Critical WebSocket Hijacking Flaw (CVSS 9.7) in Cline AI Coding Agent — Workspace Data Exfiltration via Any Website

Summary

A critical WebSocket hijacking vulnerability with a CVSS score of 9.7 has been discovered in Cline’s local Kanban server, the widely-used open-source AI coding agent. The flaw allowed any website a developer visited to silently exfiltrate workspace data and inject arbitrary commands into the AI agent.

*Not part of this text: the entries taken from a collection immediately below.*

Ribosome 50S subunit in Hathewaya histolytica NCTC503

Genome GCF_901482605.1 (Clostridia); 33 of 33 orthologous groups present.

- RplA, Ribosomal protein L1 (COG0081): FGL08_RS11765 (WP_138210977.1, 232 aa)
- RplB, Ribosomal protein L2 (COG0090): FGL08_RS11695 (WP_138210964.1, 275 aa)
- RplC, Ribosomal protein L3 (COG0087): FGL08_RS11710 (WP_138210967.1, 211 aa)
- RplD, Ribosomal protein L4 (COG0088): FGL08_RS11705 (WP_138210966.1, 206 aa)
- RplE, Ribosomal protein L5 (COG0094): FGL08_RS11650 (WP_138210955.1, 180 aa)
- RplF, Ribosomal protein L6P/L9E (COG0097): FGL08_RS11635 (WP_138210952.1, 180 aa)
- RplI, Ribosomal protein L9 (COG0359): FGL08_RS13145 (WP_138211197.1, 147 aa)
- RplJ, Ribosomal protein L10 (COG0244): FGL08_RS11760 (WP_138210976.1, 168 aa)
- RplK, Ribosomal protein L11 (COG0080): FGL08_RS11770 (WP_138210978.1, 141 aa)
- RplL, Ribosomal protein L7/L12 (COG0222): FGL08_RS09050 (WP_138210478.1, 89 aa), FGL08_RS11755 (WP_138210975.1, 122 aa)
- RplM, Ribosomal protein L13 (COG0102): FGL08_RS11540 (WP_138210934.1, 144 aa)
- RplN, Ribosomal protein L14 (COG0093): FGL08_RS11660 (WP_138210957.1, 122 aa)
- RplO, Ribosomal protein L15 (COG0200): FGL08_RS11615 (WP_138210948.1, 146 aa)
- RplP, Ribosomal protein L16/L10AE (COG0197): FGL08_RS11675 (WP_138210960.1, 147 aa)
- RplQ, Ribosomal protein L17 (COG0203): FGL08_RS11565 (WP_138210939.1, 113 aa)
- RplR, Ribosomal protein L18 (COG0256): FGL08_RS11630 (WP_138210951.1, 120 aa)
- RplS, Ribosomal protein L19 (COG0335): FGL08_RS07285 (WP_138210159.1, 114 aa)
- RplT, Ribosomal protein L20 (COG0292): FGL08_RS09720 (WP_138210601.1, 120 aa)
- RplU, Ribosomal protein L21 (COG0261): FGL08_RS08100 (WP_138210306.1, 103 aa)
- RplV, Ribosomal protein L22 (COG0091): FGL08_RS11685 (WP_138210962.1, 111 aa)
- RplW, Ribosomal protein L23 (COG0089): FGL08_RS11700 (WP_138210965.1, 97 aa)
- RplX, Ribosomal protein L24 (COG0198): FGL08_RS11655 (WP_138210956.1, 106 aa)
- RplY, Ribosomal protein L25 (general stress protein Ctc) (COG1825): FGL08_RS01600 (WP_171011946.1, 191 aa), FGL08_RS09655 (WP_138210589.1, 196 aa)
- RpmA, Ribosomal protein L27 (COG0211): FGL08_RS08090 (WP_138210304.1, 100 aa)
- RpmB, Ribosomal protein L28 (COG0227): FGL08_RS07410 (WP_138210184.1, 63 aa)
- RpmC, Ribosomal protein L29 (COG0255): FGL08_RS11670 (WP_138210959.1, 70 aa)
- RpmD, Ribosomal protein L30/L7E (COG1841): FGL08_RS11620 (WP_138210949.1, 59 aa)
- RpmE, Ribosomal protein L31 (COG0254): FGL08_RS10930 (WP_138210820.1, 69 aa)
- RpmF, Ribosomal protein L32 (COG0333): FGL08_RS07350 (WP_138210172.1, 60 aa)
- RpmG, Ribosomal protein L33 (COG0267): FGL08_RS11785 (WP_138210981.1, 49 aa)
- RpmH, Ribosomal protein L34 (COG0230): FGL08_RS13270 (WP_138211221.1, 44 aa)
- RpmI, Ribosomal protein L35 (COG0291): FGL08_RS09725 (WP_138210602.1, 65 aa)
- RpmJ, Ribosomal protein L36 (COG0257): FGL08_RS11590 (WP_003373491.1, 37 aa)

The vulnerability exploited the lack of origin validation on Cline’s local WebSocket server, meaning a malicious webpage could establish a connection to the developer’s local instance and interact with the AI agent as if it were the legitimate client. This could lead to source code theft, credential harvesting, and arbitrary command injection through the AI agent’s capabilities.

A patch has been released in Cline version 0.1.66. All users of earlier versions are strongly urged to update immediately, particularly those who use Cline in environments with access to sensitive codebases or production credentials.

Source

📰 Check Point Research – May 11 Threat Intelligence Report

Commentary

AI coding assistants are becoming ubiquitous in developer workflows, and this vulnerability highlights a fundamental risk: these tools often run local servers with powerful capabilities but minimal security controls. A WebSocket server with no origin validation is basically an open door for any webpage to walk through.

The attack scenario is elegant in its simplicity — visit the wrong webpage while Cline is running, and your entire workspace is compromised. As AI coding agents gain features like file system access, terminal execution, and API integrations, the security implications of their local attack surface deserve far more scrutiny. Developers should update to 0.1.66 immediately and audit what other local services their AI tools are exposing.